Mr Price Group raises final dividend 12.7% after market share gains in volatile consumer market
CLOTHING RETAIL
Mr Price Home store at Canal Walk, Century City. The group gained market share and sales in its 2025 financial year, with the faster sales momentum of the second half continuing into the first quarter of the 2026 financial year.
Image: Ian Landsberg/ Independent Newspapers
Mr Price Group increased its final dividend a creditable 12.7% to 593.5 cents a share after the value fashion retailer managed to raise its operating profit margin through lower markdowns, increased sales, and market share gains, after a muted first half.
Total revenue increased by 7.9% to R40.9 billion, and the group gained 50 basis percentage points (bps) of market share, as measured by the Retail Liaison Committee. The gross margin expanded 80 bps to 40.5%, and operating profit reached a record level of R5.8bn, with the operating margin increasing 20 bps to 14.2%.
Headline earnings a share increased 10.7% to 1 424 cents, respectively, after a stronger second half. This was despite the weaker month of February for the retail sector and the shift of school holidays and Easter to April, after the financial year-end, from March.
“The first half was challenging for the retail sector but improved in the second half. We are very satisfied to have gained similar levels of market share in both periods, reflecting the value we were able to provide our customers despite very different economic conditions,” CEO Mark Blair said in a statement on Friday.
He said the sales momentum through the second half was supported by strong comparable store sales growth and gross profit margin gains across all trading segments.
Revenue exceeded R40bn for the first time. Group retail sales of R39.4bn increased 7.8%, and comparable store sales increased 3.4%. In the second half, retail sales and comparable store sales accelerated to 9.9% and 5.7%, respectively.
Other revenue increased 6.6% to R1.3bn. Group store sales increased 7.8%, and online sales by 7.9%. Momentum improved in the second half across both sales channels, with sales growing 9.5% and 11.5%, respectively.
Group unit sales increased 3.6% (4.9% in the second half), and retail selling price (RSP) inflation came to 3.7%. The group opened 184 new stores across its 15 trading chains, expanding its total store footprint to 3,030 stores.
Interest rate cuts supported an improving credit environment in the second half, reflected in the group approval rate increasing to 20.3% and peaking at 23.8% in March 2025. Credit approvals would continue to be cautiously managed, the group directors said.
Total expenses increased 10%, which included average space growth of 4.3%. The group’s expenses to retail sales and other revenue ratio of 27.9% was within targeted range.
On the outlook, Blair said a competitive and low-growth economy required the government reform agenda to be accelerated to create higher levels of employment and stimulate economic activity.
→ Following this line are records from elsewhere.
CPC008 MCF7 24H-ncgc00181799-01-10.0
Homo sapiens, Enrichr library LINCS L1000 Chem Pert

Set type: genes differentially expressed after treatment with a drug or compound
Resource: https://clue.io/

Up-regulated or higher (87):
AAGAB, ADA, AKR7A3, ANKRD40CL, APBB2, ARHGAP19, ARHGAP22, BICD2, BRD3OS, CAD, CAST, CCL17, CCND1, CPD, CTBP2, DKFZP434A062, DTNA, DTX2, FGA, HAVCR1, IDS, IDUA, IFNA14, IFNW1, IL16,
IMPG1, IQCC, ITGA2B, ITIH3, ITIH4, KAT7, KBTBD11, KCNJ12, KCTD14, KDM4A, KIF15, KIF22, KNG1, KRT4, L1CAM, LOX, LRP2, LRP4, LSM14A, LY75, MAPRE3, MARS1, MLNR, NEMP1, NEUROD6,
NFIB, NPAS2, NPHP4, NPR2, NPRL3, NR0B1, NRG1, NRXN3, NTRK2, NYX, OLFML2B, PATJ, PCMT1, PDK3, PPFIBP2, PPIA, PRPF18, PRR5, PRY, PTPN21, RAB11FIP2, RANBP9, RENBP, SEC63, SNHG20,
SRCAP, TAF6, TAPBPL, TBC1D1, TDRD3, TMEM161A, ULK2, VPS26C, ZSWIM8, ZWILCH, ZWINT, ZXDB

Down-regulated or lower (125):
- AASDHPPT (aminoadipate-semialdehyde dehydrogenase-phosphopantetheinyl transferase)
- ACTB (actin beta)
- ADGRB1 (adhesion G protein-coupled receptor B1)
- ADGRG3 (adhesion G protein-coupled receptor G3)
- ADM (adrenomedullin)
- ADRB2 (adrenoceptor beta 2)
- ADSL (adenylosuccinate lyase)
- ADSS2 (adenylosuccinate synthase 2)
- ALDH4A1 (aldehyde dehydrogenase 4 family member A1)
- ALOXE3 (arachidonate epidermal lipoxygenase 3)
- AMZ2 (archaelysin family metallopeptidase 2)
- ANXA11 (annexin A11)
- AP3S2 (adaptor related protein complex 3 subunit sigma 2)
- APOC4 (apolipoprotein C4)
- ARL4C (ARF like GTPase 4C)
- ARRB2 (arrestin beta 2)
- ASGR2 (asialoglycoprotein receptor 2)
- ASMT (acetylserotonin O-methyltransferase)
- ATP2B2 (ATPase plasma membrane Ca2+ transporting 2)
- ATP6V1C1 (ATPase H+ transporting V1 subunit C1)
- ATP9A (ATPase phospholipid transporting 9A)
- BACE2 (beta-secretase 2)
- BAHD1 (bromo adjacent homology domain containing 1)
- BCLAF1 (BCL2 associated transcription factor 1)
- BECN1 (beclin 1)
- BFAR (bifunctional apoptosis regulator)
- BLVRA (biliverdin reductase A)
- C6orf62 (chromosome 6 open reading frame 62)
- CACNB1 (calcium voltage-gated channel auxiliary subunit beta 1)
- CASP10 (caspase 10)
- CASP2 (caspase 2)
- CCDC25 (coiled-coil domain containing 25)
- CCL18 (C-C motif chemokine ligand 18)
- CCT3 (chaperonin containing TCP1 subunit 3)
- CD207 (CD207 molecule)
- CD24 (CD24 molecule)
- CD7 (CD7 molecule)
- CD86 (CD86 molecule)
- CDC14B (cell division cycle 14B)
- CDK19 (cyclin dependent kinase 19)
- CEBPE (CCAAT enhancer binding protein epsilon)
- CENPM (centromere protein M)
- CHD3 (chromodomain helicase DNA binding protein 3)
- CHRNG (cholinergic receptor nicotinic gamma subunit)
- CIB2 (calcium and integrin binding family member 2)
- CIRBP (cold inducible RNA binding protein)
- CISD1 (CDGSH iron sulfur domain 1)
- CLUL1 (clusterin like 1)
- CMPK1 (cytidine/uridine monophosphate kinase 1)
- COASY (Coenzyme A synthase)
- COPS7A (COP9 signalosome subunit 7A)
- CPNE3 (copine 3)
- CREBBP (CREB binding lysine acetyltransferase)
- CREBZF (CREB/ATF bZIP transcription factor)
- CROCC (ciliary rootlet coiled-coil, rootletin)
- CTNND1 (catenin delta 1)
- CXCR3 (C-X-C motif chemokine receptor 3)
- DCPS (decapping enzyme, scavenger)
- DENND3 (DENN domain containing 3)
- DHRS2 (dehydrogenase/reductase 2)
- DLEC1 (DLEC1 cilia and flagella associated protein)
- DOCK6 (dedicator of cytokinesis 6)
- DR1 (down-regulator of transcription 1)
- DRD1 (dopamine receptor D1)
- DSCR4 (Down syndrome critical region 4)
- DUSP4 (dual specificity phosphatase 4)
- EBP (EBP cholestenol delta-isomerase)
- EIF4A1 (eukaryotic translation initiation factor 4A1)
- ELP5 (elongator acetyltransferase complex subunit 5)
- EPB41L1 (erythrocyte membrane protein band 4.1 like 1)
- ERAP1 (endoplasmic reticulum aminopeptidase 1)
- ESRRA (estrogen related receptor alpha)
- FAM135A (family with sequence similarity 135 member A)
- FAM163A (family with sequence similarity 163 member A)
- FASTKD2 (FASTK mitochondrial RNA regulator 2)
- FBLN5 (fibulin 5)
- FBXL15 (F-box and leucine rich repeat protein 15)
- FGFR2 (fibroblast growth factor receptor 2)
- GAPDH (glyceraldehyde-3-phosphate dehydrogenase)
- GAR1 (GAR1 ribonucleoprotein)
- GCG (glucagon)
- GFI1B (growth factor independent 1B transcriptional repressor)
- GH1 (growth hormone 1)
- GNG11 (G protein subunit gamma 11)
- H2BC8 (H2B clustered histone 8)
- HADH (hydroxyacyl-CoA dehydrogenase)
- HADHA (hydroxyacyl-CoA dehydrogenase trifunctional multienzyme complex subunit alpha)
- HADHB (hydroxyacyl-CoA dehydrogenase trifunctional multienzyme complex subunit beta)
- HLA-DRA (major histocompatibility complex, class II, DR alpha)
- HMGCS1 (3-hydroxy-3-methylglutaryl-CoA synthase 1)
- HS3ST1 (heparan sulfate-glucosamine 3-sulfotransferase 1)
- HSP90AB1 (heat shock protein 90 alpha family class B member 1)
- INPP1 (inositol polyphosphate-1-phosphatase)
- ITGAE (integrin subunit alpha E)
- KHDC4 (KH domain containing 4, pre-mRNA splicing factor)
- LSR (lipolysis stimulated lipoprotein receptor)
- METRN (meteorin, glial cell differentiation regulator)
- MRPS16 (mitochondrial ribosomal protein S16)
- NOTCH1 (notch receptor 1)
- NRCAM (neuronal cell adhesion molecule)
- OPLAH (5-oxoprolinase, ATP-hydrolysing)
- PGRMC1 (progesterone receptor membrane component 1)
- PIN1 (peptidylprolyl cis/trans isomerase, NIMA-interacting 1)
- PLXND1 (plexin D1)
- PRKACA (protein kinase cAMP-activated catalytic subunit alpha)
- PSME2 (proteasome activator subunit 2)
- QTMAN (queuosine-tRNA mannosyltransferase)
- RAI14 (retinoic acid induced 14)
- RBM15B (RNA binding motif protein 15B)
- RETREG2 (reticulophagy regulator family member 2)
- SEC22B (SEC22 homolog B, vesicle trafficking protein)
- SESN1 (sestrin 1)
- SGCB (sarcoglycan beta)
- SKIC2 (SKI2 subunit of superkiller complex)
- TBXA2R (thromboxane A2 receptor)
- TFDP1 (transcription factor Dp-1)
- TMEM230 (transmembrane protein 230)
- TPD52L2 (TPD52 like 2)
- TRAPPC11 (trafficking protein particle complex subunit 11)
- UBE2L6 (ubiquitin conjugating enzyme E2 L6)
- UFM1 (ubiquitin fold modifier 1)
- WASHC4 (WASH complex subunit 4)
- WDR83OS (WD repeat domain 83 opposite strand)
- ZNF274 (zinc finger protein 274)
- ZNF586 (zinc finger protein 586)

He said the consumer environment in South Africa remains volatile. In the short term, consumer relief was supported by low inflation, lower petrol prices, and interest rate cuts, which collectively increased disposable income. Real wage growth experienced some recovery. However, the sustainability of an improving consumer environment in the medium term could be challenging due to the uncertainty from the global and domestic economies.
He said Mr Price Apparel was the most shopped retailer in South Africa according to MAPS. Group retail sales in the first quarter of the 2026 financial year had increased 11.6%, with all trading divisions gaining market share in April 2025.
“Focus remains on extracting maximum value through profitable market share from our 15 trading chains and investment into strategic enablement projects, predominantly in the technology and supply chain functions,” said Blair.
About 200 new stores would be opened in the 2026 financial year. Three acquisitions in recent years had delivered a combined operating profit of R1.2bn in the 2025 financial year and continue to be earnings accretive.